World Refugee Week Day 1: Focus on Jordan

20 June 2017

Teacher and child at the centre. Photo: Anglican Alliance

This week, during World Refugee Week, the Anglican Alliance is showcasing examples where Anglican and Episcopal churches around the world are responding to refugees with practical assistance, welcoming refugees in to their communities and discovering mutual enrichment through this engagement.

Today the focus is on Jordan:

In Jordan the local church is working to respond to the practical needs of refugees with disabilities living in the refugee camps. The Holy Land Institute for Deaf and Deafblind Children has been working with children with disabilities in Jordan for over 50 years after its foundation by the Episcopal Church in Jordan.

The Holy Land Institute has been an “early responder” in Za’atari refugee camp in the north of Jordan, where 80,000 refugees now live, having been involved with assisting refugees with disabilities and their families since the formation of the camp in 2012.

The wider context in Jordan, as of April 2017, is that 733,210 refugees have been registered in Jordan with UNHCR, with the large majority arriving from Syria (657,621 refugees) and the next largest group from Iraq (62,445 refugees). UNHCR data places Jordan as hosting the second largest number of refugees globally, relative to the size of its population, with 89 refugees for every 1000 inhabitants.

The Holy Land Institute, together with four other organisations making up the Disability Network, runs a disability centre in the camp to provide hearing tests, hearing aids, eye tests and glasses for refugees. The organisations in the network complement each other to provide assistance to cover a range of impairments that cause visual, hearing, physical/mobility and intellectual disabilities, as well as neurological and medical issues.

Since work commenced at the centre more than 3,000 children have received help, together with young and elderly people with hearing, visual or mental disabilities. Each day, 75 children come into the centre to receive help with hearing devices, therapy, education and even just support and friendship from Holy Land Institute staff and the centre’s 14 volunteers.  Specialist staff from the network of Jordanian disability-specific organisations regularly visit the camp.
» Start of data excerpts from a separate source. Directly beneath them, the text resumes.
One subsystem of FNEB7-bin-4_model_KBase_model (celawson87/reverseEcology), a genome-scale metabolic model of an organism or community that the file does not name: 6 reactions and 4 genes.
The model file names no subsystems; reactions are grouped by the subsystem or pathway that their identifiers have in BiGG, VMH, KEGG or MetaCyc.

reaction | equation | compartment | EC | gene rule | PMID
5,10-methylenetetrahydrofolate:NADP+ oxidoreductase | NADP + 5-10-Methylenetetrahydrofolate <=> NADPH + 5-10-Methenyltetrahydrofolate | cytosol_0 | 1.5.1.5 | (FNEB7-bin-4.genome.CDS.3251) and (FNEB7-bin-4.genome.CDS.3251) | -
5,10-Methenyltetrahydrofolate 5-hydrolase(decyclizing) | H2O + 5-10-Methenyltetrahydrofolate <=> H+ + 10-Formyltetrahydrofolate | cytosol_0 | 3.5.4.9 | (FNEB7-bin-4.genome.CDS.3251) and (FNEB7-bin-4.genome.CDS.3251) | -
rxn03005 | 2 H+ + Tetrahydrofolate + N-Formyl-GAR <=> H2O + 5-10-Methenyltetrahydrofolate + GAR | cytosol_0 | 2.1.2.2 | FNEB7-bin-4.genome.CDS.3237 | -
S Aminomethyldihydrolipoylprotein 6S tetrahydrofolate aminomethyltransferase ammonia forming | H2O + 5-10-Methenyltetrahydrofolate <=> H+ + 5-Formyltetrahydrofolate | cytosol_0 | 2.1.2.10 | FNEB7-bin-4.genome.CDS.3237 | -
5-Formyltetrahydrofolate:L-glutamate N-formiminotransferase | L-Glutamate + 5-Formyltetrahydrofolate <=> H+ + Tetrahydrofolate + N-Formyl-L-glutamate | cytosol_0 | 2.1.2.5 | FNEB7-bin-4.genome.CDS.4424 | -
5-Formyltetrahydrofolate cyclo-ligase (ADP-forming) | ATP + 5-Formyltetrahydrofolate => ADP + Phosphate + 5-10-Methenyltetrahydrofolate | cytosol_0 | 6.3.3.2 | FNEB7-bin-4.genome.CDS.3391 | -

Genes: FNEB7-bin-4.genome.CDS.3251, FNEB7-bin-4.genome.CDS.4424, FNEB7-bin-4.genome.CDS.3391, FNEB7-bin-4.genome.CDS.3237

Subsystem: One carbon pool by folate
# Cardiolipin Biosynthesis CL(16:0/16:1(9Z)/22:5(7Z,10Z,13Z,16Z,19Z)/20:5(5Z,8Z,11Z,14Z,17Z)) (SMP0223771)

Organism: Homo sapiens
Category: Metabolic

## Description
Cardiolipin (CL) is an important component of the inner mitochondrial membrane where it constitutes about 20% of the total lipid composition. It is essential for the optimal function of numerous enzymes that are involved in mitochondrial energy metabolism (Wikipedia). Cardiolipin biosynthesis occurs mainly in the mitochondria, but there also exists an alternative synthesis route for CDP-diacylglycerol that takes place in the endoplasmic reticulum. This second route may supplement this pathway. All membrane-localized enzymes are coloured dark green in the image. First, dihydroxyacetone phosphate (or glycerone phosphate) from glycolysis is used by the cytosolic enzyme glycerol-3-phosphate dehydrogenase [NAD(+)] to synthesize sn-glycerol 3-phosphate. Second, the mitochondrial outer membrane enzyme glycerol-3-phosphate acyltransferase esterifies an acyl-group to the sn-1 position of sn-glycerol 3-phosphate to form 1-acyl-sn-glycerol 3-phosphate (lysophosphatidic acid or LPA). Third, the enzyme 1-acyl-sn-glycerol-3-phosphate acyltransferase converts LPA into phosphatidic acid (PA or 1,2-diacyl-sn-glycerol 3-phosphate) by esterifying an acyl-group to the sn-2 position of the glycerol backbone. PA is then transferred to the inner mitochondrial membrane to continue cardiolipin synthesis. Fourth, magnesium-dependent phosphatidate cytidylyltransferase catalyzes the conversion of PA into CDP-diacylglycerol. Fifth, CDP-diacylglycerol--glycerol-3-phosphate 3-phosphatidyltransferase synthesizes phosphatidylglycerophosphate (PGP). Sixth, phosphatidylglycerophosphatase and protein-tyrosine phosphatase dephosphorylates PGP to form phosphatidylglycerol (PG). Last, cardiolipin synthase catalyzes the synthesis of cardiolipin by transferring a phosphatidyl group from a second CDP-diacylglycerol to PG. It requires a divalent metal cation cofactor.

## Reactions among these elements
1. Dihydroxyacetone phosphate + NADH => Glycerol 3-phosphate + NAD; catalysed by Glycerol-3-phosphate dehydrogenase [NAD(+)], cytoplasmic (GPD1)

## Proteins
Glycerol-3-phosphate dehydrogenase [NAD(+)], cytoplasmic (GPD1, P21695); 1-Acyl-sn-glycerol-3-phosphate acyltransferase epsilon (AGPAT5, Q9NUQ2); Phosphatidate cytidylyltransferase 2 (CDS2, O95674); CDP-diacylglycerol--glycerol-3-phosphate 3-phosphatidyltransferase, mitochondrial (PGS1, Q32NB8); Phosphatidylglycerophosphatase and protein-tyrosine phosphatase 1 (PTPMT1, Q8WUK0); Cardiolipin synthase (CRLS1, Q9UJA2); Glycerol-3-phosphate acyltransferase

## Genes in the diagram
GPAM

## Metabolites
CDP-DG(14:0/14:0); CDP-DG(16:0/14:0); Coenzyme A; Cytidine monophosphate; Cytidine triphosphate; Dihydroxyacetone phosphate; Glycerol 3-phosphate; Hydrogen Ion; LysoPA(16:0/0:0); NAD; NADH; Oleoyl-CoA; PA(16:0/14:0); PG(16:0/16:0); PGP(16:0/14:0); Phosphate; Pyrophosphate; Tetradecanoyl-CoA ; Water

## References
PMID 16678169, PMID 21173190, PMID 22409430, PMID 16460752, PMID 24549054, PMID 7772607, PMID 14702039, PMID 17974005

Isobel Owen, Programme Officer at the Anglican Alliance, and Janice Proud, its Relief Manager, visited the centre in Za’atari refugee camp in April 2017.

Reflecting on the experience, Isobel said: “Within a context of great need, the Holy Land Institute and the Network have responded to the most vulnerable, regardless of faith or nationality, and have brought their expertise and skills in to close a gap in service provision in the camp.”